Грозно, зловеще обступали огромные ольхи, березы, осины, иногда дубы, что сжимали убогую дорогу, заставляли ее вилять и туда и сюда. То там, то тут колеи исчезали в лужах, вода в них была тоже черная, как деготь. И час, и другой шли мимо, давили с обеих сторон могучие комли, черно нависали ветви, — казалось, никогда уже не будет ни поля, ни солнца. Но наконец впереди меж деревьев проблескивало что-то веселое, а вскоре слепили глаза вольный простор, радостное небо, облака.
2
Во всем районе не было теперь села или даже хуторка, куда хотя бы раз не наведался Апейка.
Еще в первые поездки свои по району Апейка заметил, что люди в разных местах жили не одинаково, что те, кто жил подальше от реки, меж болот и лесов, во многом рознились от знакомых сызмалу земляков — жителей песчаной надприпятской деревеньки. Рознились и некоторыми обычаями, рознились наречием: вдруг заметил, что в близких, можно сказать, соседних селах по-разному произносили одни и те же слова, будто разговаривали на разных языках! Удивительно было слышать, как мужчины или парни одного села потешаются над языком тех, что жили у того же болота, с другой стороны его! Потешались, хоть у самих речь была странная, хоть те, с другой стороны, также подсмеивались над ними! Апейка, доискиваясь разгадки такого чуда, предполагал, что это была, должно быть, память далекой давности, когда деревеньки на своих островах среди трясины жили еще более разрозненно.
Кое-где среди полешуков встречались поляки и евреи. Поляки, заметил Апейка, селились вместе возле местечек, на окраинах; евреи же, кроме тех, что осели в местечке, жили по одному, по двое чуть не в каждом большом селе, вблизи от дороги. Поляки копались в земле. Евреи тоже нередко пахали и молотили, но чаще кормились ремеслами — кузнечным да портняжным. Многие занимались торговлей. Любили землю эту и цыгане: не в диковинку было Апейке видеть то телеги-будки на гатях, то шумливые таборы на выгонах. Не раз самого какая-нибудь навязчивая чернявая молодица хватала на дороге за руку, набивалась рассказать, что ждет его…
И поляки, и евреи, и цыгане были тут своими людьми.

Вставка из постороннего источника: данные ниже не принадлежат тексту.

Set: CPC014 A549 24H-BRD-K52911425-10.0
Species: Homo sapiens
Database: Enrichr library LINCS L1000 Chem Pert
Set type: genes differentially expressed after treatment with a drug or compound
Resource: https://clue.io/

Up-regulated or higher (49):
- ALDH1L1 (aldehyde dehydrogenase 1 family member L1)
- CAV2 (caveolin 2)
- HTR5A (5-hydroxytryptamine receptor 5A)
- ALG12 (ALG12 alpha-1,6-mannosyltransferase)
- DPY19L4 (dpy-19 like 4)
- TBX10 (T-box transcription factor 10)
- DNM1L (dynamin 1L)
- NAXD (NAD(P)HX dehydratase)
- DTX2 (deltex E3 ubiquitin ligase 2)
- LMO4 (LIM domain only 4)
- FOXC2 (forkhead box C2)
- HCCS (holocytochrome c synthase)
- ETV2 (ETS variant transcription factor 2)
- IGLL1 (immunoglobulin lambda like polypeptide 1)
- NOTCH1 (notch receptor 1)
- GNB5 (G protein subunit beta 5)
- IL17RC (interleukin 17 receptor C)
- STK10 (serine/threonine kinase 10)
- DPT (dermatopontin)
- WSB1 (WD repeat and SOCS box containing 1)
- TFEB (transcription factor EB)
- CDC14A (cell division cycle 14A)
- ELP4 (elongator acetyltransferase complex subunit 4)
- KIAA0509
- FERMT2 (FERM domain containing kindlin 2)
- TCF20 (transcription factor 20)
- CASP6 (caspase 6)
- IFNW1 (interferon omega 1)
- GNAT1 (G protein subunit alpha transducin 1)
- HSPA1L (heat shock protein family A (Hsp70) member 1 like)
- NR4A1 (nuclear receptor subfamily 4 group A member 1)
- DNAJC6 (DnaJ heat shock protein family (Hsp40) member C6)
- HUS1 (HUS1 checkpoint clamp component)
- TCF12 (transcription factor 12)
- ZWINT (ZW10 interacting kinetochore protein)
- ADK (adenosine kinase)
- BHLHE40 (basic helix-loop-helix family member e40)
- CD40 (CD40 molecule)
- DSG2 (desmoglein 2)
- CLASP2 (cytoplasmic linker associated protein 2)
- GSDME (gasdermin E)
- CCL17 (C-C motif chemokine ligand 17)
- TACC2 (transforming acidic coiled-coil containing protein 2)
- FRS2 (fibroblast growth factor receptor substrate 2)
- CHRDL1 (chordin like 1)
- CDK2AP1 (cyclin dependent kinase 2 associated protein 1)
- C1orf35 (chromosome 1 open reading frame 35)
- ASCL1 (achaete-scute family bHLH transcription factor 1)
- CTTN (cortactin)

Down-regulated or lower (96):
- ALOX12B (arachidonate 12-lipoxygenase, 12R type)
- CD59 (CD59 molecule (CD59 blood group))
- CHD9 (chromodomain helicase DNA binding protein 9)
- SPX (spexin hormone)
- CDC14B (cell division cycle 14B)
- AQP1 (aquaporin 1 (Colton blood group))
- CD86 (CD86 molecule)
- DNAAF1 (dynein axonemal assembly factor 1)
- EED (embryonic ectoderm development)
- FERMT2 (FERM domain containing kindlin 2)
- RBM15B (RNA binding motif protein 15B)
- AP4S1 (adaptor related protein complex 4 subunit sigma 1)
- CACNA1I (calcium voltage-gated channel subunit alpha1 I)
- ASRGL1 (asparaginase and isoaspartyl peptidase 1)
- SNCA (synuclein alpha)
- DEGS1 (delta 4-desaturase, sphingolipid 1)
- H2AC8 (H2A clustered histone 8)
- TFDP1 (transcription factor Dp-1)
- BBX (BBX high mobility group box domain containing)
- ALOX12 (arachidonate 12-lipoxygenase, 12S type)
- GDF2 (growth differentiation factor 2)
- FADS3 (fatty acid desaturase 3)
- REX1BD (required for excision 1-B domain containing)
- ASB1 (ankyrin repeat and SOCS box containing 1)
- GRID2 (glutamate ionotropic receptor delta type subunit 2)
- ANXA2 (annexin A2)
- CYTL1 (cytokine like 1)
- H3C11 (H3 clustered histone 11)
- RFC2 (replication factor C subunit 2)
- HAMP (hepcidin antimicrobial peptide)
- CLDN7 (claudin 7)
- THAP11 (THAP domain containing 11)
- FOXK2 (forkhead box K2)
- FKBP4 (FKBP prolyl isomerase 4)
- SLC52A1 (solute carrier family 52 member 1)
- CES3 (carboxylesterase 3)
- CFLAR (CASP8 and FADD like apoptosis regulator)
- CD84 (CD84 molecule)
- ACOT13 (acyl-CoA thioesterase 13)
- STAT5B (signal transducer and activator of transcription 5B)
- LAGE3 (L antigen family member 3)
- KLHL21 (kelch like family member 21)
- CDKL5 (cyclin dependent kinase like 5)
- EIF4EBP1 (eukaryotic translation initiation factor 4E binding protein 1)
- ACTR5 (actin related protein 5)
- EPS8L2 (EPS8 signaling adaptor L2)
- DFFB (DNA fragmentation factor subunit beta)
- BABAM2 (BRISC and BRCA1 A complex member 2)
- TIMP2 (TIMP metallopeptidase inhibitor 2)
- CD7 (CD7 molecule)
- CHI3L1 (chitinase 3 like 1)
- PSME2 (proteasome activator subunit 2)
- CCL19 (C-C motif chemokine ligand 19)
- IFNA2 (interferon alpha 2)
- GNAS (GNAS complex locus)
- ARMC9 (armadillo repeat containing 9)
- ADAM3A (ADAM metallopeptidase domain 3A (pseudogene))
- AAK1 (AP2 associated kinase 1)
- ACTB (actin beta)
- ERLIN1 (ER lipid raft associated 1)
- ATP6V1D (ATPase H+ transporting V1 subunit D)
- ARHGDIB (Rho GDP dissociation inhibitor beta)
- FIRRM (FIGNL1 interacting regulator of recombination and mitosis)
- SH3BP5 (SH3 domain binding protein 5)
- ANKRD36BP2 (ankyrin repeat domain 36B pseudogene 2)
- ANXA5 (annexin A5)
- CHD7 (chromodomain helicase DNA binding protein 7)
- TIMELESS (timeless circadian regulator)
- ADAM5 (ADAM metallopeptidase domain 5 (pseudogene))
- COL5A1 (collagen type V alpha 1 chain)
- SATB1 (SATB homeobox 1)
- ADH5 (alcohol dehydrogenase 5 (class III), chi polypeptide)
- ADGRB3 (adhesion G protein-coupled receptor B3)
- GALNT2 (polypeptide N-acetylgalactosaminyltransferase 2)
- OXCT1 (3-oxoacid CoA-transferase 1)
- MRPS2 (mitochondrial ribosomal protein S2)
- CCPG1 (cell cycle progression 1)
- CALR (calreticulin)
- ESS2 (ess-2 spliceosome associated protein)
- KXD1 (KxDL motif containing 1)
- ESRRA (estrogen related receptor alpha)
- DUSP3 (dual specificity phosphatase 3)
- MROH9 (maestro heat like repeat family member 9)
- BTBD7 (BTB domain containing 7)
- RRP8 (ribosomal RNA processing 8)
- GUCA2B (guanylate cyclase activator 2B)
- TNIP1 (TNFAIP3 interacting protein 1)
- HROB (homologous recombination factor with OB-fold)
- CIAO3 (cytosolic iron-sulfur assembly component 3)
- GFI1B (growth factor independent 1B transcriptional repressor)
- AURKA (aurora kinase A)
- DAXX (death domain associated protein)
- BTC (betacellulin)
- JMJD6 (jumonji domain containing 6, arginine demethylase and lysine hydroxylase)
- ADCY1 (adenylate cyclase 1)
- CDC27 (cell division cycle 27)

Поляки часто роднились со здешними; евреи мирно покуривали на завалинках вместе с полешуками; почти в каждом селе находилась хата, которая давала цыганам тепло и приют на всю долгую зиму. Они все: и поляки, и цыгане, и евреи — легко уживались с давними обитателями этой нещедрой земли.
Район был, как вычитал Апейка в одной краеведческой книжке, "довольно однородный". Апейка читал книжку уже тогда, когда обстоятельно присмотрелся к району, и в словах про «однородность» почувствовал будто иронию. Ему показалось — ничего не было более далекого от истины, чем эта «однородность»! Уже то, где жили, в каком месте, во многом различало людей. Его земляки, что умели смолить лодки и закидывать в припятские затоны сети, не во всем были похожи на тех своих братьев, избы которых лепились вдоль шляхов, которые с весны до зимы только и копались на своих переделенных, перемеренных полосках. Люди на шляху тоже бывалые, привычные к близким и далеким гостям. Не редкость здесь грамотный человек, почти в каждом большом селе — школа, учителя. Все же люди здесь не так громкоголосы, не так непринужденны. Этим лодка да сеть — как чудо, эти не верят в нежданную удачу, когда за один день можно разбогатеть. Может, потому и торгуют так тихо, осторожно, степенно и дальше юровичского базара выбираются редко.
Приречные же — подвижны, и в Наровле их встретить можно, и в Мозыре. и за Мозырем. Легко приобретают и легко тратят.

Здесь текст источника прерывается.